WHAT TO WORK ON. The answer must be every line from the entries below that includes "Rhamnella".

DATA PROVIDED.
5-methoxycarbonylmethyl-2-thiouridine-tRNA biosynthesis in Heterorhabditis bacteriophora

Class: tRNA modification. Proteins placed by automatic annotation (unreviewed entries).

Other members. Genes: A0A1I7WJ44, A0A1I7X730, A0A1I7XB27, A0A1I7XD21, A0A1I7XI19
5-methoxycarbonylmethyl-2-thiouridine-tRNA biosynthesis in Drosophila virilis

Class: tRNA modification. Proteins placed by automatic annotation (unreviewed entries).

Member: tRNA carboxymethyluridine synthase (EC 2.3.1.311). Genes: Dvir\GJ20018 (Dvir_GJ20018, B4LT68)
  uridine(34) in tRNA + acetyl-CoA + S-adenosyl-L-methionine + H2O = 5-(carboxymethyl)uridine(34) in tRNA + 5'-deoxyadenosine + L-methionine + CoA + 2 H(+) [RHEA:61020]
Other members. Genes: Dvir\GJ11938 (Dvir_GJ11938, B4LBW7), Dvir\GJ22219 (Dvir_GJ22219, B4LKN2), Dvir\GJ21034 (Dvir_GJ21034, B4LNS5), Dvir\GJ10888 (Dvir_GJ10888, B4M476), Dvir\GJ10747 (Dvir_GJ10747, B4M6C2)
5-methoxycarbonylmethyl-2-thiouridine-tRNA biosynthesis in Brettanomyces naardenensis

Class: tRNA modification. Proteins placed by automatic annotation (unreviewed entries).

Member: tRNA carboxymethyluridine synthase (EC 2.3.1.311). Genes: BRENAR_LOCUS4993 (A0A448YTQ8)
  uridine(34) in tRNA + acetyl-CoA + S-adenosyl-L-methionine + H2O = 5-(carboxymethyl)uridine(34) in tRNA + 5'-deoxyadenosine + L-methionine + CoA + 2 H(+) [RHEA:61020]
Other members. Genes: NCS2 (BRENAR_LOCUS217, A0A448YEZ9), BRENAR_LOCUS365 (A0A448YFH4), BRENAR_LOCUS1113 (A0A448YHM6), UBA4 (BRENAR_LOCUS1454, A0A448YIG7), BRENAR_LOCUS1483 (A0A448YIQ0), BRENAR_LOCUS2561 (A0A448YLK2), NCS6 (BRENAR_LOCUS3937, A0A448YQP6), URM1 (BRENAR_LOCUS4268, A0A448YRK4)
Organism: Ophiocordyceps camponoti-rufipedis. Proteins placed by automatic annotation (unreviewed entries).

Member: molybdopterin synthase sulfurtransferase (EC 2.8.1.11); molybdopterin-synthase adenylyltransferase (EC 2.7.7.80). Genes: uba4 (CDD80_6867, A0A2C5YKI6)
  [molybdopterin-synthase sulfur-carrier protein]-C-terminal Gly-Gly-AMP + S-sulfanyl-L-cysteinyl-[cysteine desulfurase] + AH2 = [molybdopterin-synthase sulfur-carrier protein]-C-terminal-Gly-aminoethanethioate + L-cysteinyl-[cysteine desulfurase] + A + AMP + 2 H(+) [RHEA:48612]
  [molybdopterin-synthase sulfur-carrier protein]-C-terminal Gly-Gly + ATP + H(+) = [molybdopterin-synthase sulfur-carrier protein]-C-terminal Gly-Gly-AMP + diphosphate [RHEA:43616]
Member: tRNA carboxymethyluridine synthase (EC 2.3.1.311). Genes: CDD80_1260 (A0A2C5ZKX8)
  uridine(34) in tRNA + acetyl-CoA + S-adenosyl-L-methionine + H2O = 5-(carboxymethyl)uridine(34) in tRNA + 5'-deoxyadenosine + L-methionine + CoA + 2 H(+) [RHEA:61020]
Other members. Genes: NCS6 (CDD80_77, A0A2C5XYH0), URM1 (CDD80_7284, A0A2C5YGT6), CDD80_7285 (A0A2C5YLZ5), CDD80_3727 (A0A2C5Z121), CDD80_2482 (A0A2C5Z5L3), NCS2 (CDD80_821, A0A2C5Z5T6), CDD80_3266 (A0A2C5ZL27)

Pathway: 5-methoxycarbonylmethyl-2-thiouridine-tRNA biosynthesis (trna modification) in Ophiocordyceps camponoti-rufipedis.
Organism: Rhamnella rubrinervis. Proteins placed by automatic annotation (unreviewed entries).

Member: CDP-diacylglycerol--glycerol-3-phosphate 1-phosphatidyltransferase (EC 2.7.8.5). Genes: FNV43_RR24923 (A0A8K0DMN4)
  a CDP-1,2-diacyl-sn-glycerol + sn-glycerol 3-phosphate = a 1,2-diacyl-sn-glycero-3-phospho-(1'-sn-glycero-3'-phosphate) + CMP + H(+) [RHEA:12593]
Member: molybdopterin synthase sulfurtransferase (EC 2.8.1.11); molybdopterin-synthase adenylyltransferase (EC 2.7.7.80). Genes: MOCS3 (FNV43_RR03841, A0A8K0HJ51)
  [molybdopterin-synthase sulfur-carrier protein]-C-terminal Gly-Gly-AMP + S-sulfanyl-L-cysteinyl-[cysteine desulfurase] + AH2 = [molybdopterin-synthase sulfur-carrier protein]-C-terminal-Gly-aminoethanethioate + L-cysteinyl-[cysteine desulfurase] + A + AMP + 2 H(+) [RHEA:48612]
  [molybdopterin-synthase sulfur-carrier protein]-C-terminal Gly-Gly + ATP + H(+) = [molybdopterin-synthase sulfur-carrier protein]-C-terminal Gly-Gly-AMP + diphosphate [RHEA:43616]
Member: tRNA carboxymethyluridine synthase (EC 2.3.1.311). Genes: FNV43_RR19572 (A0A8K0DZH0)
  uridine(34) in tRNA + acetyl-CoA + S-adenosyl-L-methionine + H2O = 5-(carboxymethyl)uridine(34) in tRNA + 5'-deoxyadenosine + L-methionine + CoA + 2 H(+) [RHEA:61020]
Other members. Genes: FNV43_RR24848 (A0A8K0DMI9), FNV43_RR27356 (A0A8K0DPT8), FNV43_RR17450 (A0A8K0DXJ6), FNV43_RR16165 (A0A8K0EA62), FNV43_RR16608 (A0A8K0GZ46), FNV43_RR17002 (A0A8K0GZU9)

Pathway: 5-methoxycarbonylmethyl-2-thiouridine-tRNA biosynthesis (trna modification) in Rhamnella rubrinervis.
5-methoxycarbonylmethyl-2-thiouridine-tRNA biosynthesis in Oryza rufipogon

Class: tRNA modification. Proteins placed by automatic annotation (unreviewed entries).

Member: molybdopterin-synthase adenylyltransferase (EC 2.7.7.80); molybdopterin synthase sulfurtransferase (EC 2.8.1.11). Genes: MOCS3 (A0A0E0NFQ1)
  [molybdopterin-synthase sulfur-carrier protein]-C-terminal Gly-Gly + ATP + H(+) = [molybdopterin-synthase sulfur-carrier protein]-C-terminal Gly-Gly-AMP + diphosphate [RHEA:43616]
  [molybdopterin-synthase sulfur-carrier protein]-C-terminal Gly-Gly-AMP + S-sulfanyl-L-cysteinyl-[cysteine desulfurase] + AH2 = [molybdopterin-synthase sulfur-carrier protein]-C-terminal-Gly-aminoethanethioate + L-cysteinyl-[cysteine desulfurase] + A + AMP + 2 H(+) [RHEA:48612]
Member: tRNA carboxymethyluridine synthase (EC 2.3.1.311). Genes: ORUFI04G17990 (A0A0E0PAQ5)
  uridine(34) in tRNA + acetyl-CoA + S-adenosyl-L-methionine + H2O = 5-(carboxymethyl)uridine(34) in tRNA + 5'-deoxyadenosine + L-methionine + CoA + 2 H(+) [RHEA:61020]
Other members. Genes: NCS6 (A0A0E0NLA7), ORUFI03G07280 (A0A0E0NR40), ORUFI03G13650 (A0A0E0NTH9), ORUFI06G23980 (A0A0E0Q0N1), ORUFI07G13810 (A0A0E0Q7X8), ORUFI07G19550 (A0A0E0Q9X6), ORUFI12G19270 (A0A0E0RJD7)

ANSWER AREA.
Organism: Rhamnella rubrinervis. Proteins placed by automatic annotation (unreviewed entries).
Pathway: 5-methoxycarbonylmethyl-2-thiouridine-tRNA biosynthesis (trna modification) in Rhamnella rubrinervis.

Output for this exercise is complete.